> [EXERCISE MATERIAL]
A KEGG organism pathway
Organism: Mesitornis unicolor (brown roatelo) (Eukaryotes > Animals > Birds > other Neoaves)

Interactions and regulation (reference wiring, genes placed by orthology):
* PEX1 is linked to PEX6 (relation type not given).
* PEX6 is linked to PEX26 (relation type not given).
* PEX7 is linked to PEX5L/PEX5 (relation type not given).
* PEX5L/PEX5 is linked to PEX14 (relation type not given).
* PEX13 is linked to PEX14 (relation type not given).

Genes:
* PEX16 (104539021): peroxisomal biogenesis factor 16 [K13335]
* PEX3 (104540171): peroxisomal biogenesis factor 3 [K13336]
* ABCD3 (104543921): ATP-binding cassette sub-family D member 3 [K05677; EC 7.6.2.4]
* PEX1 (104544813): LOW QUALITY PROTEIN: peroxisome biogenesis factor 1 [K13338; EC 3.6.4.-]
* PEX6 (104546587): LOW QUALITY PROTEIN: peroxisome biogenesis factor 6 [K13339; EC 3.6.4.-]
* PEX26 (104541154): peroxisome assembly protein 26 [K13340]
* PEX7 (104542419): peroxisomal biogenesis factor 7 [K13341]
* PEX5L (104539682): PEX5-related protein [K13342]
* PEX5 (104538440): peroxisomal biogenesis factor 5 [K13342]
* PEX14 (104547773): peroxisomal membrane protein PEX14 [K13343]
* PEX13 (104535441): peroxisome biogenesis factor 13 [K13344]
* PEX12 (104533680): peroxisome assembly protein 12 [K13345]
* PEX10 (104535177): peroxisome biogenesis factor 10 [K13346; EC 2.3.2.27]
* PEX2 (104545026): peroxisome biogenesis factor 2 [K06664; EC 2.3.2.27, 2.3.2.36]
* 104547358: LOW QUALITY PROTEIN: mpv17-like protein 2 [K13348]
* PXMP4 (104534996): peroxisomal membrane protein 4 [K13350]
* PEX11A (104542356): peroxisomal membrane protein 11A [K13351]
* PEX11G (104533445): peroxisomal membrane protein 11C [K13353]
* SLC25A17 (104546242): peroxisomal membrane protein PMP34 [K13354]
* HACL1 (104539747): 2-hydroxyacyl-CoA lyase 1 [K12261; EC 4.1.2.63]
* AMACR (104536172): alpha-methylacyl-CoA racemase [K01796; EC 5.1.99.4]
* 104534640: phytanoyl-CoA dioxygenase, peroxisomal-like [K00477; EC 1.14.11.18]
* ACOX3 (104536463): peroxisomal acyl-coenzyme A oxidase 3 [K00232; EC 1.3.3.6]
* ACOX1 (104538390): LOW QUALITY PROTEIN: peroxisomal acyl-coenzyme A oxidase 1 [K00232; EC 1.3.3.6]
* ACOX2 (104533437): peroxisomal acyl-coenzyme A oxidase 2 [K10214; EC 1.17.99.3]
* HSD17B4 (104541285): peroxisomal multifunctional enzyme type 2 [K12405; EC 1.1.1.-, 4.2.1.107, 4.2.1.119]
* SCP2 (104534615): LOW QUALITY PROTEIN: non-specific lipid-transfer protein [K08764; EC 2.3.1.176]
* EHHADH (104546147): peroxisomal bifunctional enzyme [K07514; EC 4.2.1.17, 1.1.1.35, 5.3.3.8]
* ACAA1 (104546343): 3-ketoacyl-CoA thiolase, peroxisomal [K07513; EC 2.3.1.16]
* DECR2 (104537290): peroxisomal 2,4-dienoyl-CoA reductase [K13237; EC 1.3.1.124]
* 104544049: ATP-binding cassette sub-family D member 2 [K05676; EC 7.6.2.4]
* ABCD4 (104537842): ATP-binding cassette sub-family D member 4 [K05678; EC 7.6.2.8]
* 104546954: very long-chain acyl-CoA synthetase-like [K08746; EC 6.2.1.-, 6.2.1.3]
* ACSL6 (104539760): long-chain-fatty-acid--CoA ligase 6 isoform X1 [K01897; EC 6.2.1.3]
* ACSL1 (104545926): long-chain-fatty-acid--CoA ligase 1 isoform X1 [K01897; EC 6.2.1.3]
* ACSL5 (104547521): long-chain-fatty-acid--CoA ligase 5 [K01897; EC 6.2.1.3]
* 104547707: LOW QUALITY PROTEIN: long-chain-fatty-acid--CoA ligase 4-like [K01897; EC 6.2.1.3]
* ACSL3 (104534124): long-chain-fatty-acid--CoA ligase 3 [K01897; EC 6.2.1.3]
* PECR (104534335): peroxisomal trans-2-enoyl-CoA reductase [K07753; EC 1.3.1.38]
* ECI2 (104542932): enoyl-CoA delta isomerase 2, mitochondrial [K13239; EC 5.3.3.8]
* NUDT7 (104538285): peroxisomal coenzyme A diphosphatase NUDT7 [K17879; EC 3.6.1.77]
* NUDT12 (104542481): LOW QUALITY PROTEIN: peroxisomal NADH pyrophosphatase NUDT12 [K03426; EC 3.6.1.22]
* NUDT13 (104535947): nucleoside diphosphate-linked moiety X motif 13 [K03426; EC 3.6.1.22]
* CRAT (104533919): carnitine O-acetyltransferase [K00624; EC 2.3.1.7]
* CROT (104547062): peroxisomal carnitine O-octanoyltransferase [K05940; EC 2.3.1.137]
* GNPAT (104544692): LOW QUALITY PROTEIN: dihydroxyacetone phosphate acyltransferase [K00649; EC 2.3.1.42]
* AGPS (104546337): alkyldihydroxyacetonephosphate synthase, peroxisomal [K00803; EC 2.5.1.26]
* 104540372: fatty acyl-CoA reductase 1-like [K13356; EC 1.2.1.84]
* FAR1 (104537421): fatty acyl-CoA reductase 1 isoform X1 [K13356; EC 1.2.1.84]
* MVK (104543938): mevalonate kinase [K00869; EC 2.7.1.36]
* AGXT (104547343): serine--pyruvate aminotransferase [K00830; EC 2.6.1.44, 2.6.1.45, 2.6.1.51]
* DAO (104540634): D-amino-acid oxidase [K00273; EC 1.4.3.3]
* DDO (104534879): D-aspartate oxidase [K00272; EC 1.4.3.1]
* IDH1 (104545219): isocitrate dehydrogenase [NADP] cytoplasmic [K00031; EC 1.1.1.42]
* PAOX (104546220): peroxisomal N(1)-acetyl-spermine/spermidine oxidase [K00308; EC 1.5.3.13]
* PIPOX (104546472): peroxisomal sarcosine oxidase [K00306; EC 1.5.3.1, 1.5.3.7]
* 104544911: 3-hydroxymethyl-3-methylglutaryl-CoA lyase, cytoplasmic-like [K01640; EC 4.1.3.4]
* 104533422: hydroxymethylglutaryl-CoA lyase, mitochondrial [K01640; EC 4.1.3.4]
* HAO2 (104533139): hydroxyacid oxidase 2 [K11517; EC 1.1.3.15]
* HAO1 (104541888): hydroxyacid oxidase 1 [K11517; EC 1.1.3.15]
* CAT (104541109): catalase [K03781; EC 1.11.1.6]
* SOD1 (104540007): superoxide dismutase [Cu-Zn] [K04565; EC 1.15.1.1]
* SOD2 (104547897): superoxide dismutase [Mn], mitochondrial [K04564; EC 1.15.1.1]
* NOS2 (104545313): nitric oxide synthase, inducible [K13241; EC 1.14.13.39]
* 104533666: peroxiredoxin-1 [K13279; EC 1.11.1.24]
* EPHX2 (104535955): bifunctional epoxide hydrolase 2 [K08726; EC 3.3.2.10, 3.1.3.76]
* GSTK1 (104534429): glutathione S-transferase kappa 1 [K13299; EC 2.5.1.18]
* XDH (104543138): xanthine dehydrogenase/oxidase [K00106; EC 1.17.1.4, 1.17.3.2]

Name of this pathway: Peroxisome - Mesitornis unicolor (brown roatelo)
KEGG pathway mui04146
Class: Cellular Processes > Transport and catabolism

Peroxisomes are essential organelles that play a key role in redox signalling and lipid homeostasis. They contribute to many crucial metabolic processes such as fatty acid oxidation, biosynthesis of ether lipids and free radical detoxification. The biogenesis of peroxisomes starts with the early peroxins PEX3, PEX16 and PEX19 and proceeds via several steps. The import of membrane proteins into peroxisomes needs PEX19 for recognition, targeting and insertion via docking at PEX3. Matrix proteins in the cytosol are recognized by peroxisomal targeting signals (PTS) and transported to the docking complex at the peroxisomal membrane. Peroxisomes' deficiencies lead to severe and often fatal inherited peroxisomal disorders (PD). PDs are usually classified in two groups. The first group is disorders of peroxisome biogenesis which include Zellweger syndrome, and the second group is single peroxisomal enzyme deficiencies.
A KEGG organism pathway
Organism: Candidatus Nitrososphaera gargensis (Prokaryotes > Archaea > Nitrososphaerota > Nitrososphaera)

## Reaction sequence 1
Step 1: GTP => Formamidopyrimidine nucleoside triphosphate. GTP + H2O <=> Formamidopyrimidine nucleoside triphosphate (R00428, EC 3.5.4.16). Catalysed by GTP cyclohydrolase IA: folE (Ngar_c01400).
Step 2: Formamidopyrimidine nucleoside triphosphate => 2,5-Diaminopyrimidine nucleoside triphosphate. Formamidopyrimidine nucleoside triphosphate + H2O <=> 2,5-Diaminopyrimidine nucleoside triphosphate + Formate (R05046, EC 3.5.4.16). Catalysed by GTP cyclohydrolase IA: folE.
Step 3: 2,5-Diaminopyrimidine nucleoside triphosphate <=> 2,5-Diamino-6-(5'-triphosphoryl-3',4'-trihydroxy-2'-oxopentyl)-amino-4-oxopyrimidine (R05048, EC 3.5.4.16). Catalysed by GTP cyclohydrolase IA: folE.
Step 4: 2,5-Diamino-6-(5'-triphosphoryl-3',4'-trihydroxy-2'-oxopentyl)-amino-4-oxopyrimidine => 7,8-Dihydroneopterin 3'-triphosphate. 7,8-Dihydroneopterin 3'-triphosphate + H2O <=> 2,5-Diamino-6-(5'-triphosphoryl-3',4'-trihydroxy-2'-oxopentyl)-amino-4-oxopyrimidine (R04639, EC 3.5.4.16). Catalysed by GTP cyclohydrolase IA: folE.
Step 5: 7,8-Dihydroneopterin 3'-triphosphate => 6-Carboxy-5,6,7,8-tetrahydropterin. 7,8-Dihydroneopterin 3'-triphosphate + H2O <=> 6-Carboxy-5,6,7,8-tetrahydropterin + Acetaldehyde + Triphosphate (R09959, EC 4.1.2.50). Catalysed by 6-pyruvoyltetrahydropterin/6-carboxytetrahydropterin synthase: Ngar_c29440.
Step 6: 6-Carboxy-5,6,7,8-tetrahydropterin => 7-Carboxy-7-carbaguanine. 6-Carboxy-5,6,7,8-tetrahydropterin <=> 7-Carboxy-7-carbaguanine + Ammonia (R10002, EC 4.3.99.3). Catalysed by 7-carboxy-7-deazaguanine synthase: Ngar_c01410.
Step 7: 7-Carboxy-7-carbaguanine => 7-Cyano-7-carbaguanine. 2 ATP + Ammonia + 7-Carboxy-7-carbaguanine <=> 2 AMP + 2 Diphosphate + 7-Cyano-7-carbaguanine (R09978, EC 6.3.4.20). Catalysed by 7-cyano-7-deazaguanine synthase: queC1 (Ngar_c01420), queC2 (Ngar_c29450).
Step 8: 7-Cyano-7-carbaguanine => 7-Aminomethyl-7-carbaguanine. Reaction R07605. No gene of this genome is placed on this step.

## Further reactions
  6-(Hydroxymethyl)-7,8-dihydropterin => 6-Hydroxymethyl-7,8-dihydropterin diphosphate. ATP + 6-(Hydroxymethyl)-7,8-dihydropterin <=> AMP + 6-Hydroxymethyl-7,8-dihydropterin diphosphate (R03503, EC 2.7.6.3). Catalysed by 2-amino-4-hydroxy-6-hydroxymethyldihydropteridine diphosphokinase: Ngar_c31180.
  6-(Hydroxymethyl)-7,8-dihydropterin => Dihydropteroate. 6-(Hydroxymethyl)-7,8-dihydropterin + 4-Aminobenzoate <=> Dihydropteroate + H2O (R03066, EC 2.5.1.15). Catalysed by dihydropteroate synthase: Ngar_c30900.
  6-Hydroxymethyl-7,8-dihydropterin diphosphate => Dihydropteroate. 6-Hydroxymethyl-7,8-dihydropterin diphosphate + 4-Aminobenzoate <=> Diphosphate + Dihydropteroate (R03067, EC 2.5.1.15). Catalysed by dihydropteroate synthase: Ngar_c30900.
  7,8-Dihydroneopterin 3'-triphosphate => 6-Pyruvoyltetrahydropterin. 7,8-Dihydroneopterin 3'-triphosphate <=> 6-Pyruvoyltetrahydropterin + Triphosphate (R04286, EC 4.2.3.12). Catalysed by 6-pyruvoyltetrahydropterin/6-carboxytetrahydropterin synthase: Ngar_c29440.
  4-(beta-D-Ribofuranosyl)aniline 5'-phosphate + 6-Hydroxymethyl-7,8-dihydropterin diphosphate => N-[(7,8-Dihydropterin-6-yl)methyl]-4-(beta-D-ribofuranosyl)aniline 5'-phosphate. 6-Hydroxymethyl-7,8-dihydropterin diphosphate + 4-(beta-D-Ribofuranosyl)aniline 5'-phosphate <=> N-[(7,8-Dihydropterin-6-yl)methyl]-4-(beta-D-ribofuranosyl)aniline 5'-phosphate + Diphosphate (R10339, EC 2.5.1.105). Catalysed by 7,8-dihydropterin-6-yl-methyl-4-(beta-D-ribofuranosyl)aminobenzene 5'-phosphate synthase: Ngar_c29840.
  4a-Hydroxytetrahydrobiopterin => Dihydrobiopterin. 4a-Hydroxytetrahydrobiopterin <=> Dihydrobiopterin + H2O (R04734, EC 4.2.1.96). Catalysed by 4a-hydroxytetrahydrobiopterin dehydratase: Ngar_c26520, Ngar_c33660.

The pathway described above: Folate biosynthesis - Candidatus Nitrososphaera gargensis
KEGG pathway nga00790
Class: Metabolism > Metabolism of cofactors and vitamins
# DBN1
Organism: Homo sapiens
Evidence: text mining, prediction, high-throughput screens or automatic expansion of pathway diagrams; not curated as such by hand
Identifier: Q16643
Protein name: Drebrin

Text-mined or predicted regulation:
- CDK5R1 (Cyclin-dependent kinase 5 activator 1) acts on DBN1 [Sparser; PMID 23979715, 25945928, 27068241]
- CDK1 (Cyclin-dependent kinase 1) acts on DBN1 [NetworKIN; PMID 17570479]
- PRKCA (Protein kinase C alpha type) acts on DBN1 [NetworKIN; PMID 17570479]
- Transcription factors without a cited paper, each regulates transcription of DBN1: CTCF, FOS, FOXA1, GATA3, STAT1, TFAP2C [PAZAR, DoRothEA confidence D]; CTCFL, ELF1, ETS1, KDM5B, KLF13, KLF9, MAZ, MBD3, MXI1, MYCN, MYNN, NEUROD1, NFYA, RFX5, THAP1, ZBTB7A, ZKSCAN1 [ReMap, DoRothEA confidence D]; EGR1 [HOCOMOCO, PAZAR, ReMap, DoRothEA confidence B]; RARA [ARACNe-GTEx, ReMap, DoRothEA confidence C]
- Phosphorylation at Ser141 by CDK1 [KEA; PMID 17570479]
- Phosphorylation at Ser142 by CDK5R1 [Sparser; PMID 23979715, 25945928, 27068241]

> [ASSIGNED TASK] Where a line in the material contains "acts", copy that line.

> [ANSWER BOX]
- CDK5R1 (Cyclin-dependent kinase 5 activator 1) acts on DBN1 [Sparser; PMID 23979715, 25945928, 27068241]
- CDK1 (Cyclin-dependent kinase 1) acts on DBN1 [NetworKIN; PMID 17570479]
- PRKCA (Protein kinase C alpha type) acts on DBN1 [NetworKIN; PMID 17570479]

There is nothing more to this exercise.